# cell migration involved in vasculogenesis

Organism: Bos taurus
Source: Gene Ontology annotations
Aspect: biological process
Evidence codes: IEA electronic annotation

The orderly movement of a cell from one site to another that will contribute to the differentiation of an endothelial cell that will form de novo blood vessels and tubes.

Genes annotated directly (1):
- PDGFRB (platelet derived growth factor receptor beta): involved in, IEA

Identifier: GO:0035441
Parent terms: is a cell migration; part of vasculogenesis
Organism: Rattus norvegicus
Source: miEAA, GO Annotations indirect mature

microRNAs (1):
- rno-miR-107-3p

microRNA set: carnitine metabolic process (GO:0009437)
hsa-miR-654-3p
Homo sapiens, Harmonizome dataset TargetScan Predicted Nonconserved microRNA Targets

Link: http://www.targetscan.org/cgi-bin/targetscan/vert_70/targetscan.cgi?mirg=hsa-miR-654-3p
Set type: microRNA
Association: target gene-microRNA associations predicted using nonconserved miRNA seed sequences
Measurement: association by computational motif search

Genes (392):
TLR2, SSBP2, CYP4B1, FOXA2, CKMT2, CCDC148, ZNF256, ANKRD30A, CLEC12B, ZNF100, PGBD3, TNIP3, ILDR2, TANK, OR51B2, ZNF347, PDK3, CENATAC, TNFAIP8, FBXO47, ZCCHC10, PITPNB, QRICH1, C2orf69, LMBR1,
SCYL3, RETSAT, DYSF, RFXAP, BICD2, CEP128, MB21D2, PARP11, SORBS1, SMR3B, GRPEL1, TMPRSS15, OXGR1, STX11, PCDH15, MAF, GJC1, MRE11, ZNF41, GPR107, ADH6, EMP1, STYX, HAUS6, ZNF431,
ZNF91, ZNF430, PTBP3, KLHL18, NR2E3, TRIQK, UBN2, SLC8A3, ARF4, ADGRA2, DCANP1, NHERF4, PDCD2, ZNF714, KCNV2, GPX8, CDH5, GLIPR1, PCDHB13, DCDC2, MT1B, ERAP2, CYP2S1, CLGN, LCE5A,
FRMD7, TSC2, H2AZ1, LYPLA1, FAM120AOS, WDSUB1, SEC14L2, PGBD1, SLC6A8, PLLP, CCNC, MAML3, IMPG1, ZNF75D, PCDH7, MARVELD2, COLEC12, SRD5A2, AGMAT, COLEC10, SCOC, RTL8C, MYBL1, MGST1, COX14,
RUFY2, SPICE1, ZNF567, CEACAM1, MED21, CCDC170, MSRB2, MBLAC2, PPP3CA, POPDC1, FUCA2, SCARF1, WEE1, ZNF175, SYNDIG1, KCNMA1, ZNF230, CCKBR, DNLZ, FAM86B2, FOXL2NB, MGLL, CDH10, MMP28, CLEC2B,
ZBP1, KCNIP4, LHX9, PLEKHH1, ZNF808, KIR2DL5A, BBS5, IL33, F9, DCAF17, TCAIM, MYOCD, RBMS2, MCTP2, LRP5L, RNF128, VSIG1, ODAM, SCP2, NBPF15, RAB33B, MLANA, ARHGAP24, APP, STOX1,
PMPCB, RBM41, TUT7, LRCH3, AADACL3, NBPF14, TIPRL, RITA1, STK17B, RND3, ZDBF2, PCLO, IFIT1B, DIS3, ZNF302, PHF6, TCAF1, TMTC4, KIR2DL5B, UTP14C, SNRNP48, LSS, EIF1, TMEM252, HOXD13,
CDH13, SLC41A1, SRSF7, FAM86B1, PKIA, CDK10, ZNF546, FAM86C1P, LIMD2, TMED7-TICAM2, ZSCAN30, TRIM63, C17orf75, KIFBP, DNAJB8, TEX36, PRRX1, DIPK2A, TICAM2, ARNT, MAP9, SCN8A, OSMR, EEF2KMT, SLC4A10,
SLC35D2, KCNJ15, SYNJ1, LYSET, CAPN9, MED17, SYT4, P2RX4, ARL13B, TTC28, USP48, BORCS5, PROK1, QKI, KYAT1, STARD3NL, IFIT5, ANXA4, DNMT3B, PEAK1, MYH10, PARPBP, PIGH, ABCA10, EID3,
ID1, ELK4, MIER1, TOPORS, ARHGAP28, MTCL2, EGF, TMSB15B, GRIK2, AJUBA, PEX11A, DCAF8L1, BTG1, DDX6, LDB3, NSDHL, LPAR2, ILF2, FUNDC2, AOC2, USP25, RUFY3, SCN11A, NUDT15, FIBIN,
ATP11B, CHMP1A, CERK, SENP2, DSC3, CEP97, NT5E, FBXO5, SAPCD1, SSTR2, SNAPIN, LEPROTL1, MCEMP1, PLA2R1, ESYT2, CSF2RB, DMC1, LOX, LIFR, MBNL3, NETO2, OAS3, STK17A, TRIM49C, ELF2,
RBFA, FLT1, CTDNEP1, EMC8, EPHA2, GLYATL2, ITIH6, MYO6, SPAST, CRACD, IFT57, ZNFX1, TAF5, PATE2, TCP10L, MSL3, WNT7B, MMP16, CDC23, PBLD, ERGIC2, ZNF518A, ALG1, TRPC6, HPGD,
STEAP1B, LHFPL6, TRIM49, SLBP, ENAH, FAN1, SHISA3, MEOX2, CAPN6, ETS2, PRR29, DNA2, MRPL44, RUNX1, TBX5, ZNF215, ZRANB1, ZNF845, INTS7, FOXI1, PSMG4, CFAP58, ZNF90, TLDC2, PUDP,
CHUK, GIMAP8, PIKFYVE, UBXN2A, CLDN12, CD28, DNAJC11, USF3, SFT2D2, NBPF11, BAGE4, SLC4A5, CCDC73, CRYBA1, BAGE5, AHCYL1, ADCY10, EPHA5, DARS1, MBOAT1, RRAS2, COPB2, GIGYF2, LYRM7, UBE2V2,
BTF3L4, CPSF6, GALR1, RCN1, ENTREP1, LRP4, NAALAD2, LAMP2, GLCCI1, PTPN13, AREL1, NUDCD1, PRKAR2A, DHRS12, SLC39A2, PER3, LITAF, SLC17A4, RALBP1, ZNF529, SEPTIN5, DACH1, SUGT1, SH2D1B, CYB5B,
SECISBP2L, PNN, WDFY2, TECRL, C5orf22, ZNF627, FUZ, MLLT3, FNBP1L, KLF12, ACSBG2, DMAC1, LDOC1, USP15, DEXI, ZNF92, ITGAM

◆ To do: Every entry must appear in the answer, reproduced exactly.

◆ Expected output:
# cell migration involved in vasculogenesis

Organism: Bos taurus
Source: Gene Ontology annotations
Aspect: biological process
Evidence codes: IEA electronic annotation

The orderly movement of a cell from one site to another that will contribute to the differentiation of an endothelial cell that will form de novo blood vessels and tubes.

Genes annotated directly (1):
- PDGFRB (platelet derived growth factor receptor beta): involved in, IEA

Identifier: GO:0035441
Parent terms: is a cell migration; part of vasculogenesis
Organism: Rattus norvegicus
Source: miEAA, GO Annotations indirect mature

microRNAs (1):
- rno-miR-107-3p

microRNA set: carnitine metabolic process (GO:0009437)
hsa-miR-654-3p
Homo sapiens, Harmonizome dataset TargetScan Predicted Nonconserved microRNA Targets

Link: http://www.targetscan.org/cgi-bin/targetscan/vert_70/targetscan.cgi?mirg=hsa-miR-654-3p
Set type: microRNA
Association: target gene-microRNA associations predicted using nonconserved miRNA seed sequences
Measurement: association by computational motif search

Genes (392):
TLR2, SSBP2, CYP4B1, FOXA2, CKMT2, CCDC148, ZNF256, ANKRD30A, CLEC12B, ZNF100, PGBD3, TNIP3, ILDR2, TANK, OR51B2, ZNF347, PDK3, CENATAC, TNFAIP8, FBXO47, ZCCHC10, PITPNB, QRICH1, C2orf69, LMBR1,
SCYL3, RETSAT, DYSF, RFXAP, BICD2, CEP128, MB21D2, PARP11, SORBS1, SMR3B, GRPEL1, TMPRSS15, OXGR1, STX11, PCDH15, MAF, GJC1, MRE11, ZNF41, GPR107, ADH6, EMP1, STYX, HAUS6, ZNF431,
ZNF91, ZNF430, PTBP3, KLHL18, NR2E3, TRIQK, UBN2, SLC8A3, ARF4, ADGRA2, DCANP1, NHERF4, PDCD2, ZNF714, KCNV2, GPX8, CDH5, GLIPR1, PCDHB13, DCDC2, MT1B, ERAP2, CYP2S1, CLGN, LCE5A,
FRMD7, TSC2, H2AZ1, LYPLA1, FAM120AOS, WDSUB1, SEC14L2, PGBD1, SLC6A8, PLLP, CCNC, MAML3, IMPG1, ZNF75D, PCDH7, MARVELD2, COLEC12, SRD5A2, AGMAT, COLEC10, SCOC, RTL8C, MYBL1, MGST1, COX14,
RUFY2, SPICE1, ZNF567, CEACAM1, MED21, CCDC170, MSRB2, MBLAC2, PPP3CA, POPDC1, FUCA2, SCARF1, WEE1, ZNF175, SYNDIG1, KCNMA1, ZNF230, CCKBR, DNLZ, FAM86B2, FOXL2NB, MGLL, CDH10, MMP28, CLEC2B,
ZBP1, KCNIP4, LHX9, PLEKHH1, ZNF808, KIR2DL5A, BBS5, IL33, F9, DCAF17, TCAIM, MYOCD, RBMS2, MCTP2, LRP5L, RNF128, VSIG1, ODAM, SCP2, NBPF15, RAB33B, MLANA, ARHGAP24, APP, STOX1,
PMPCB, RBM41, TUT7, LRCH3, AADACL3, NBPF14, TIPRL, RITA1, STK17B, RND3, ZDBF2, PCLO, IFIT1B, DIS3, ZNF302, PHF6, TCAF1, TMTC4, KIR2DL5B, UTP14C, SNRNP48, LSS, EIF1, TMEM252, HOXD13,
CDH13, SLC41A1, SRSF7, FAM86B1, PKIA, CDK10, ZNF546, FAM86C1P, LIMD2, TMED7-TICAM2, ZSCAN30, TRIM63, C17orf75, KIFBP, DNAJB8, TEX36, PRRX1, DIPK2A, TICAM2, ARNT, MAP9, SCN8A, OSMR, EEF2KMT, SLC4A10,
SLC35D2, KCNJ15, SYNJ1, LYSET, CAPN9, MED17, SYT4, P2RX4, ARL13B, TTC28, USP48, BORCS5, PROK1, QKI, KYAT1, STARD3NL, IFIT5, ANXA4, DNMT3B, PEAK1, MYH10, PARPBP, PIGH, ABCA10, EID3,
ID1, ELK4, MIER1, TOPORS, ARHGAP28, MTCL2, EGF, TMSB15B, GRIK2, AJUBA, PEX11A, DCAF8L1, BTG1, DDX6, LDB3, NSDHL, LPAR2, ILF2, FUNDC2, AOC2, USP25, RUFY3, SCN11A, NUDT15, FIBIN,
ATP11B, CHMP1A, CERK, SENP2, DSC3, CEP97, NT5E, FBXO5, SAPCD1, SSTR2, SNAPIN, LEPROTL1, MCEMP1, PLA2R1, ESYT2, CSF2RB, DMC1, LOX, LIFR, MBNL3, NETO2, OAS3, STK17A, TRIM49C, ELF2,
RBFA, FLT1, CTDNEP1, EMC8, EPHA2, GLYATL2, ITIH6, MYO6, SPAST, CRACD, IFT57, ZNFX1, TAF5, PATE2, TCP10L, MSL3, WNT7B, MMP16, CDC23, PBLD, ERGIC2, ZNF518A, ALG1, TRPC6, HPGD,
STEAP1B, LHFPL6, TRIM49, SLBP, ENAH, FAN1, SHISA3, MEOX2, CAPN6, ETS2, PRR29, DNA2, MRPL44, RUNX1, TBX5, ZNF215, ZRANB1, ZNF845, INTS7, FOXI1, PSMG4, CFAP58, ZNF90, TLDC2, PUDP,
CHUK, GIMAP8, PIKFYVE, UBXN2A, CLDN12, CD28, DNAJC11, USF3, SFT2D2, NBPF11, BAGE4, SLC4A5, CCDC73, CRYBA1, BAGE5, AHCYL1, ADCY10, EPHA5, DARS1, MBOAT1, RRAS2, COPB2, GIGYF2, LYRM7, UBE2V2,
BTF3L4, CPSF6, GALR1, RCN1, ENTREP1, LRP4, NAALAD2, LAMP2, GLCCI1, PTPN13, AREL1, NUDCD1, PRKAR2A, DHRS12, SLC39A2, PER3, LITAF, SLC17A4, RALBP1, ZNF529, SEPTIN5, DACH1, SUGT1, SH2D1B, CYB5B,
SECISBP2L, PNN, WDFY2, TECRL, C5orf22, ZNF627, FUZ, MLLT3, FNBP1L, KLF12, ACSBG2, DMAC1, LDOC1, USP15, DEXI, ZNF92, ITGAM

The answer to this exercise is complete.